Last Updated 30 June 2013, 18:41 IST

Water pollution, contamination to be precise, is an extremely sensitive issue in the City. It gets even more touchy when a perception grows that the government agencies are not doing enough to curb the source of contamination and to treat the polluted water.
 

Senior citizens in the City recall with much nostalgia how they drank water from the lakes in the City, and how the existing ones have turned into cesspools. Lake pollution contaminates the groundwater, which is one of the main sources of water for lakhs of Bangaloreans.

Large sections of the population, especially those living in the core areas, depend on Cauvery water. However, despite Bangalore Water Supply and Sewerage Board (BWSSB)’s daily tests before supply, contamination complaints continue to pour in. This is mainly due to the crisscrossing of sanitary and water lines. Such incidents are reported from the slum areas due to pipelines laid erratically by the consumers. Old and corroded sanitary lines only add to the problem, triggering health and hygiene related issues on a large scale.

V Balasubramanian, former additional chief secretary, cites laboratory results of the Public Health Institute and the Department of Mines and Geology,  to inform that 52 per cent of borewell water and 59 per cent of tap water in Bangalore is not potable and contains  8.4 per cent and 19 per cent Escherichia coli (E coli) bacteria respectively.

He explains, “When water gets infected with E coli, it becomes a dire health hazard. The problem of diseases from public and borewell drinking water in Bangalore is seldom highlighted.”

External pollutants are mainly responsible for the groundwater contamination. According to Balasubramanian, there are about 312,000 borewells in Bangalore, from where about 300 million litres of water are drawn every day. The drawal of underground water is 3.7 times more than the recharge from 900 mm of  Bangalore’s  annual rainfall. This is the reason why the borewells have gone down to depths of 1,000 feet and beyond.

There is another disturbing fact. As many as 600 lakes in Bangalore Urban district have turned into sewage tanks, according to ‘Excreta Matters’, a report by Centre for Science and Environment, Delhi, 2011, a study that covered 71 cities in India. The sewage water contaminates the groundwater and percolates into the borewells.

In 2011, a report on groundwater contamination in Bangalore, prepared by the Department of Mines and Geology, made this startling discovery: Of the 3,000 samples collected, nearly 31 per cent was not fit for potable purposes. In places such as the Peenya Industrial Area, heavy metals, including chromium were found alarmingly high at 572 milligrams/litre (mg/l), much beyond the desirable limit of 0.05mg/l.

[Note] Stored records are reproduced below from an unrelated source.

Propanoate metabolism in Monodelphis domestica
Subsystem of Path2Models BMID000000140292, a genome-scale metabolic model of Monodelphis domestica. It holds 21 reactions and 27 genes.
The model assigns no subsystems; reactions are grouped by the KEGG pathway of their KEGG reaction. Arrows are two-way because the pipeline did not curate directions.

reaction | equation | compartment | EC | gene rule | PMID
MNXR341_i: Acetyl-CoA:acetyl-CoA C-acetyltransferase | CoA + acetoacetyl-CoA(4-) <-> 2 acetyl-CoA(4-) | intracellular | 2.3.1.16, 2.3.1.9 | ACAT1 or ACAT2 | -
MNXR3439_i: malonyl-CoA carboxy-lyase (acetyl-CoA-forming) | H(+) + malonyl-CoA(5-) <-> CO(2) + acetyl-CoA(4-) | intracellular | 4.1.1.9 | MLYCD | -
MNXR3607_i: 3-Oxopropanoate:NAD+ oxidoreductase (decarboxylating, CoA-acetylating) | CoA + 3-oxopropanoate + NAD(+) <-> NADH(2-) + CO(2) + acetyl-CoA(4-) | intracellular | 1.2.1.-, 1.2.1.18, 1.2.1.27 | ALDH6A1 | -
MNXR5704_i: 3-Oxopropanoate:NADP+ oxidoreductase (decarboxylating, CoA-acetylating) | CO(2) + acetyl-CoA(4-) + NADPH <-> CoA + 3-oxopropanoate + NADP(+) | intracellular | 1.2.1.-, 1.2.1.18 | ALDH6A1 | -
MNXR32735_i: beta-alanine:2-oxoglutarate aminotransferase | 3-oxopropanoate + L-glutamate <-> beta-alanine zwitterion + 2-oxoglutarate | intracellular | 2.6.1.19, 2.6.1.55 | ABAT | -
MNXR738_i: L-Alanine:3-oxopropanoate aminotransferase | 3-oxopropanoate + L-alanine zwitterion <-> beta-alanine zwitterion + pyruvate | intracellular | 2.6.1.18 | ABAT | -
MNXR8994_i: 3-oxopropanoate:NADP+ oxidoreductase (CoA-malonylating) | H(+) + malonyl-CoA(5-) + NADPH <-> CoA + 3-oxopropanoate + NADP(+) | intracellular | 1.2.1.-, 1.2.1.18, 1.2.1.75 | ALDH6A1 | -
MNXR358_i: Acetyl-CoA:carbon-dioxide ligase (ADP-forming) | H(+) + malonyl-CoA(5-) + ADP + phosphate <-> acetyl-CoA(4-) + ATP + bicarbonate | intracellular | 6.4.1.2 | ACACA | -
MNXR4384_i: Propanoyl-CoA:carbon-dioxide ligase (ADP-forming) | H(+) + (S)-methylmalonyl-CoA(5-) + ADP + phosphate <-> ATP + bicarbonate + propionyl-CoA(4-) | intracellular | 6.4.1.3 | PCCB or PCCA | -
MNXR3609_i: (S)-Methylmalonate semialdehyde:NAD+ oxidoreductase (CoA-propanoylating) | CoA + NAD(+) + (S)-methylmalonate semialdehyde <-> NADH(2-) + CO(2) + propionyl-CoA(4-) | intracellular | 1.2.1.27 | ALDH6A1 | -
MNXR15324_i: 3-Oxopropanoate:NAD+ oxidoreductase (decarboxylating, CoA-acetylating) | H(+) + NADH(2-) + (R)-methylmalonyl-CoA(5-) <-> CoA + NAD(+) + (S)-methylmalonate semialdehyde | intracellular | 1.2.1.18 | ALDH6A1 | -
MNXR96_i: 2-Hydroxybutyrate:NAD+ oxidoreductase | H(+) + NADH(2-) + 2-oxobutanoate <-> 2-hydroxybutyrate + NAD(+) | intracellular | 1.1.1.27 | LOC100012604 or LOC100016009 or LOC100023295 or LOC100028279 or LOC100028290 or LDHA or LDHB | -
MNXR5630_i: Propionyladenylate:CoA propionyltransferase | H(+) + AMP + propionyl-CoA(4-) <-> CoA + propanoyl-AMP(1-) | intracellular | 6.2.1.1, 6.2.1.17 | ACSS3 or ACSS2 or ACSS1 | -
MNXR5887_i: ATP:propanoate adenylyltransferase | H(+) + ATP + propionate <-> diphosphate(3-) + propanoyl-AMP(1-) | intracellular | 2.8.3.1, 6.2.1.1, 6.2.1.17 | ACSS3 or ACSS2 or ACSS1 | -
MNXR59645_i: Propanoyl-CoA:(acceptor) 2,3-oxidoreductase | Electron-transferring flavoprotein + propionyl-CoA(4-) <-> a reduced electron-transfer flavoprotein + acryloyl-CoA(4-) | intracellular | 1.3.8.7, 1.3.99.3 | ACADM | -
MNXR4458_i: 3-Hydroxypropionyl-CoA hydro-lyase | H2O + acryloyl-CoA(4-) <-> 3-hydroxypropanoyl-CoA(4-) | intracellular | 4.2.1.116, 4.2.1.17 | ECHS1 or HADHA | -
MNXR160_i: R03158 | H(+) + CoA + 3-hydroxypropanoate <-> 3-hydroxypropanoyl-CoA(4-) + H2O | intracellular | 3.1.2.4 | HIBCH | -
MNXR4958_i: Succinate:CoA ligase (ADP-forming) | ADP + phosphate + succinyl-CoA(5-) <-> CoA + succinate(2-) + ATP | intracellular | 6.2.1.4, 6.2.1.5 | SUCLG2 or SUCLA2 or SUCLG1 | -
MNXR55927_i: Succinate:CoA ligase (GDP-forming) | H(+) + CoA + succinate(2-) + GTP <-> GDP(2-) + phosphate + succinyl-CoA(5-) | intracellular | 6.2.1.4 | SUCLG2 or SUCLA2 or SUCLG1 | -
MNXR3604_i: (R)-Methylmalonyl-CoA CoA-carbonylmutase | succinyl-CoA(5-) <-> (R)-methylmalonyl-CoA(5-) | intracellular | 5.4.99.2 | MMUT | -
MNXR3601_i: Methylmalonyl-CoA epimerase | (R)-methylmalonyl-CoA(5-) <-> (S)-methylmalonyl-CoA(5-) | intracellular | 5.1.99.1 | MCEE | -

Over 250 small industries related to surface treatment, including electroplating, anodising, powder coating and degreasing in Peenya were draining out toxic effluents directly into the storm water drains.  The effluents have percolated into the aquifer and contaminated the borewell water that turned greenish yellow. The water is consi­dered carcinogenic and cause major health hazards including skin eruptions. The BWSSB has now barred the residents from using water from borewell and provided alternative supply through water tankers.  The study also found other heavy metals such as zinc, copper, lead, manganese, and aluminium beyond permissible limits in borewells in industrial areas. 

KSPCB Chairman Vaman Acharya

informs that certain electroplating industries in Yelahanka, Whitefield, Mahadevapura and Peenya are still discharging their effluents into the stormwater drains.

“We have given strict warning to these industries. We have also proposed a common Effluent Treatment Plant (ETP) in Peenya to curb the chromium menace,” says Acharya.

V Balasubramanian,
former additional chief
secretary, Govt of Karnataka

“Unless the sewage is diverted and the raja kaluves are cleared of encroachments to carry surplus rainwater to the succession of lakes, all the water bodies in Bangalore will become sewage cesspools, causing immense health hazard.”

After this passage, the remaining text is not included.